ナスターシャのあまりの反応に隼人は呆気に取られる。
「いやいや、褒めてんのよ?」
「ほ、褒める? な、何を? この胸をか? ふざけたことを抜かすな!」
「ふざけてねーよ。オレ、好きだぜ。胸の大きい女性は。もうね、好物。大好物」
「こ、好物だと!? 人の胸を食べ物みたいに言うのは止めろ!」
ふむ――隼人はナスターシャの見せる反応に一つの結果を導き出した。
間違いなくこいつは『新品』だ。
こんな、どエロい体をしてるくせに……『新品』だ。
よし、それなら。と、下衆い笑みを浮かべる隼人。
このやりとりを楽しむことに決めた隼人はわざとらしく大きく驚く。
「は!? 『食べ物みたいに』って……お前、その胸、食べられたこと無いの!? マジで!?」
「お、大きな声で言うな!」
観衆がざわつく。

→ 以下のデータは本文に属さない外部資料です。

Lysine biosynthesis VI

Organism: Triticum dicoccoides
Source: Plant Reactome R-TDI-1119419; GO: obsolete L-lysine biosynthetic process via diaminopimelate (GO:0009089)

Inferred computationally, by protein orthology, from the curated rice pathway; names of forms and residue numbers follow that pathway's proteins.

Parent pathway: Amino acid biosynthesis

Steps (the source gives no order; links and order are inferred where one step's product is used by another):

(1) dihydrodipicolinate synthase plastidic
Equation: L-Aspartate 4-semialdehyde + PYR => 2,3-Dihydrodipicolinate + 2 H2O
Compartment: plastid stroma
Catalysed by: Homologues of dihydrodipicolinate synthase (LOC_OS04G18200.1), amine-lyase activity (EC 4.3.3)
Where:
  L-Aspartate 4-semialdehyde = L-aspartic 4-semialdehyde
  PYR = pyruvate
  2,3-Dihydrodipicolinate = (S)-2,3-dihydrodipicolinic acid
  Homologues of dihydrodipicolinate synthase (LOC_OS04G18200.1) = any of TRIDC2AG057600, TRIDC2BG077850, LOC119356832, TRIDC2BG060430
Next: step 2

(2) dihydrodipicolinate reductase plastidic
Equation: 2,3-Dihydrodipicolinate + H+ + NAD(P)H => L-2,3,4,5-Tetrahydrodipicolinate + NAD(P)+
Compartment: plastid stroma
Catalysed by: dihydrodipicolinate reductase, 4-hydroxy-tetrahydrodipicolinate reductase activity (EC 1.17.1.8)
Where:
  NAD(P)H = any of NADH, NADPH
  L-2,3,4,5-Tetrahydrodipicolinate = (S)-2,3,4,5-tetrahydrodipicolinate(2-)
  NAD(P)+ = any of NAD+, NADP+
  dihydrodipicolinate reductase = any of Homologues of dihydrodipicolinate reductase (LOC_OS02G24020.1), TRIDC4BG059470, Homologues of dihydrodipicolinate reductase (LOC_OS03G02690.1), Homologues of dihydrodipicolinate reductase (LOC_OS03G14120.1)
  Homologues of dihydrodipicolinate reductase (LOC_OS02G24020.1) = any of LOC119325448, LOC119366928
  Homologues of dihydrodipicolinate reductase (LOC_OS03G02690.1) = any of TRIDC4BG059470, TRIDC5AG074370
  Homologues of dihydrodipicolinate reductase (LOC_OS03G14120.1) = any of LOC119285103, TRIDC4BG039900
Follows, from another pathway: dihydrodipicolinate synthase (in Lysine biosynthesis I)
Next: step 3

(3) diaminopimelate aminotransferase plastidic
Equation: L-2,3,4,5-Tetrahydrodipicolinate + L-Glu + H2O => LL-2,6-Diaminopimelate + 2OG
Compartment: plastid stroma
Catalysed by: diaminopimelate aminotransferase, transaminase activity (EC 2.6.1)
Where:
  L-Glu = L-glutamate(1-)
  LL-2,6-Diaminopimelate = LL-2,6-diaminopimelic acid
  2OG = 2-oxoglutarate(2-)
  diaminopimelate aminotransferase = any of TRIDC4BG045830, Homologues of diaminopimelate aminotransferase (LOC_Os03g18810)
  Homologues of diaminopimelate aminotransferase (LOC_Os03g18810) = any of LOC119285449, LOC119296371, LOC119338344, TRIDC1BG016790, LOC119328000
Follows, from another pathway: dihydrodipicolinate reductase (in Lysine biosynthesis I)

(4) aspartate kinase plastidic
Equation: L-Asp + ATP => 4-Phospho-L-aspartate + ADP
Compartment: plastid stroma
Catalysed by: aspartate kinase, aspartate kinase activity (EC 2.7.2.4)
Where:
  L-Asp = L-aspartate(1-)
  4-Phospho-L-aspartate = 4-phospho-L-aspartic acid
  aspartate kinase = any of Homologues of aspartokinase (LOC_OS03G63330.1), Homologues of aspartokinase 3 (LOC_OS01G70300.1), Homologues of bifunctional aspartokinase/homoserine dehydrogenase (LOC_OS09G12290.1)
  Homologues of aspartokinase (LOC_OS03G63330.1) = any of TRIDC5BG079940, TRIDC4AG050920
  Homologues of aspartokinase 3 (LOC_OS01G70300.1) = any of LOC119270192, LOC119278259
  Homologues of bifunctional aspartokinase/homoserine dehydrogenase (LOC_OS09G12290.1) = any of LOC119308766, LOC119301233

(5) diaminopimelate decarboxylase plastidic
Equation: H+ + meso-diaminopimelate => CO2 + L-Lys
Compartment: plastid stroma
Catalysed by: Homologues of pyridoxal-dependent decarboxylase protein (LOC_OS02G24354.1), diaminopimelate decarboxylase activity (EC 4.1.1.20)
Where:
  meso-diaminopimelate = meso-2,6-diaminopimelic acid
  L-Lys = L-lysinium(1+)
  Homologues of pyridoxal-dependent decarboxylase protein (LOC_OS02G24354.1) = any of TRIDC6AG016210, TRIDC6BG021910

Members (24): LOC119270192, LOC119278259, LOC119285103, LOC119285449, LOC119296371, LOC119301233, LOC119308766, LOC119325448, LOC119328000, LOC119338344, LOC119356832, LOC119366928, TRIDC1BG016790, TRIDC2AG057600, TRIDC2BG060430, TRIDC2BG077850, TRIDC4AG050920, TRIDC4BG039900, TRIDC4BG045830, TRIDC4BG059470, TRIDC5AG074370, TRIDC5BG079940, TRIDC6AG016210, TRIDC6BG021910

なんか、試合とは違った空気を感じ始める観衆達。
ガイナは腹を抱えてゲラゲラと笑っていた。リレイアはナスターシャ同様に状況が飲み込めずオロついていた。
ステータス上には表示されない隠れ『スケベゲージ』が貯まる貯まる。
勢いに乗った隼人の暴走は止まらない。
「食べるんだよ! しゃぶるんだよ! むしゃぶりつくんだよ!」
ナスターシャの耳元で大きく叫ぶ隼人。まさに耳レイプ状態。